[199] Stirbt 1389
Wer sich noch aus der Hälfte des vorigen Jahrhunderts erinnert, wie unter den Protestanten Deutschlands nicht allein Geistliche, sondern auch wohl Laien gefunden wurden, welche mit den heiligen Schriften sich dergestalt bekannt gemacht, daß sie als lebendige Konkordanz von allen Sprüchen, wo und in welchem Zusammenhange sie zu finden, Rechenschaft zu geben sich geübt haben, die Hauptstellen aber auswendig wußten und solche zu irgendeiner Anwendung immerfort bereit hielten, der wird zugleich gestehen, daß für solche Männer eine große Bildung daraus erwachsen mußte, weil das Gedächtnis, immer mit würdigen Gegenständen beschäftigt, dem Gefühl, dem Urteil reinen Stoff zu Genuß und Behandlung aufbewahrte. Man nannte sie bibelfest, und ein[199] solcher Beiname gab eine vorzügliche Würde und unzweideutige Empfehlung.
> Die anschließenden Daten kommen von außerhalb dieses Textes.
Phospholipid biosynthesis in Dolichospermum flos-aquae CCAP 1403 13F

Genome GCF_012516395.1 (Cyanobacteriota); 4 of 8 orthologous groups present.

- PlsC, 1-acyl-sn-glycerol-3-phosphate acyltransferase (COG0204; EC 2.3.1.51): HGD76_RS04295 (WP_168695061.1, 212 aa), HGD76_RS11730 (WP_015079560.1, 280 aa), HGD76_RS16060 (WP_210967646.1, 469 aa), HGD76_RS19550 (WP_168696758.1, 255 aa)
- CdsA, CDP-diglyceride synthetase (COG0575; EC 2.7.7.41): HGD76_RS17560 (WP_015081499.1, 296 aa)
- Cls, Phosphatidylserine/phosphatidylglycerophosphate/cardiolipin synthase (COG1502; EC 2.7.8.8): HGD76_RS09470 (WP_168695631.1, 546 aa)
- PgsA, Phosphatidylglycerophosphate synthase (COG0558; EC 2.7.8.5): HGD76_RS01320 (WP_168694740.1, 170 aa)
Not found in this genome: PlsB (COG2937), Psd (COG0688), PgpA (COG1267), PgpB (COG0671)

Das, was nun bei uns Christen aus natürlicher Anlage und gutem Willen entsprang, war bei den Mahometanern Pflicht: denn indem es einem solchen Glaubensgenossen zum größten Verdienst gereichte, Abschriften des Korans selbst zu vervielfältigen oder vervielfältigen zu lassen, so war es kein geringeres, denselben auswendig zu lernen, um bei jedem Anlaß die gehörigen Stellen anführen, Erbauung befördern, Streitigkeit schlichten zu können. Man benannte solche Personen mit dem Ehrentitel Hafis, und dieser ist unserm Dichter als bezeichnender Hauptname geblieben.
Nun ward gar bald nach seinem Ursprunge der Koran ein Gegenstand der unendlichsten Auslegungen, gab Gelegenheit zu den spitzfindigsten Subtilitäten, und indem er die Sinnesweise eines jeden aufregte, entstanden grenzenlos abweichende Meinungen, verrückte Kombinationen, ja die unvernünftigsten Beziehungen aller Art wurden versucht, so daß der eigentlich geistreiche, verständige Mann eifrig bemüht sein mußte, um nur wieder auf den Grund des reinen, guten Textes zurückzugelangen. Daher finden wir denn auch in der Geschichte des Islam Auslegung, Anwendung und Gebrauch oft bewundernswürdig.
Zu einer solchen Gewandtheit war das schönste dichterische Talent erzogen und herangebildet; ihm gehörte der ganze Koran, und was für Religionsgebäude man darauf gegründet, war ihm kein Rätsel. Er sagt selbst:
Durch den Koran hab ich alles,
Was mir je gelang, gemacht.
Als Derwisch, Sofi, Scheich lehrte er in seinem Geburtsorte Schiras, auf welchen er sich beschränkte, wohlgelitten und geschätzt von der Familie Mosaffer und ihren Beziehungen. Er beschäftigte sich mit theologischen und grammatikalischen Arbeiten und versammelte eine große Anzahl Schüler um sich her.[200]
Mit solchen ernsten Studien, mit einem wirklichen Lehramte stehen seine Gedichte völlig im Widerspruch, der sich wohl dadurch heben läßt, wenn man sagt: daß der Dichter nicht geradezu alles denken und leben müsse, was er ausspricht, am wenigsten derjenige, der in späterer Zeit in verwickelte Zustände gerät, wo er sich immer der rhetorischen Verstellung nähern und dasjenige vortragen wird, was seine Zeitgenossen gerne hören. Dies scheint uns bei Hafis durchaus der Fall. Denn wie ein Märchenerzähler auch nicht an die Zaubereien glaubt, die er vorspiegelt, sondern sie nur aufs beste zu beleben und auszustatten gedenkt, damit seine Zuhörer sich daran ergetzen, ebensowenig braucht gerade der lyrische Dichter dasjenige alles selbst auszuüben, womit er hohe und geringe Leser und Sänger ergetzt und beschmeichelt. Auch scheint unser Dichter keinen großen Wert auf seine so leicht hinfließenden Lieder gelegt zu haben, denn seine Schüler sammelten sie erst nach seinem Tode.
Nur wenig sagen wir von diesen Dichtungen, weil man sie genießen, sich damit in Einklang setzen sollte. Aus ihnen strömt eine fortquellende, mäßige Lebendigkeit. Im Engen genügsam, froh und klug, von der Fülle der Welt seinen Teil dahinnehmend, in die Geheimnisse der Gottheit von fern hineinblickend, dagegen aber auch einmal Religionsübung und Sinnenlust ablehnend, eins wie das andere; wie denn überhaupt diese Dichtart, was sie auch zu befördern und zu lehren scheint, durchaus eine skeptische Beweglichkeit behalten muß.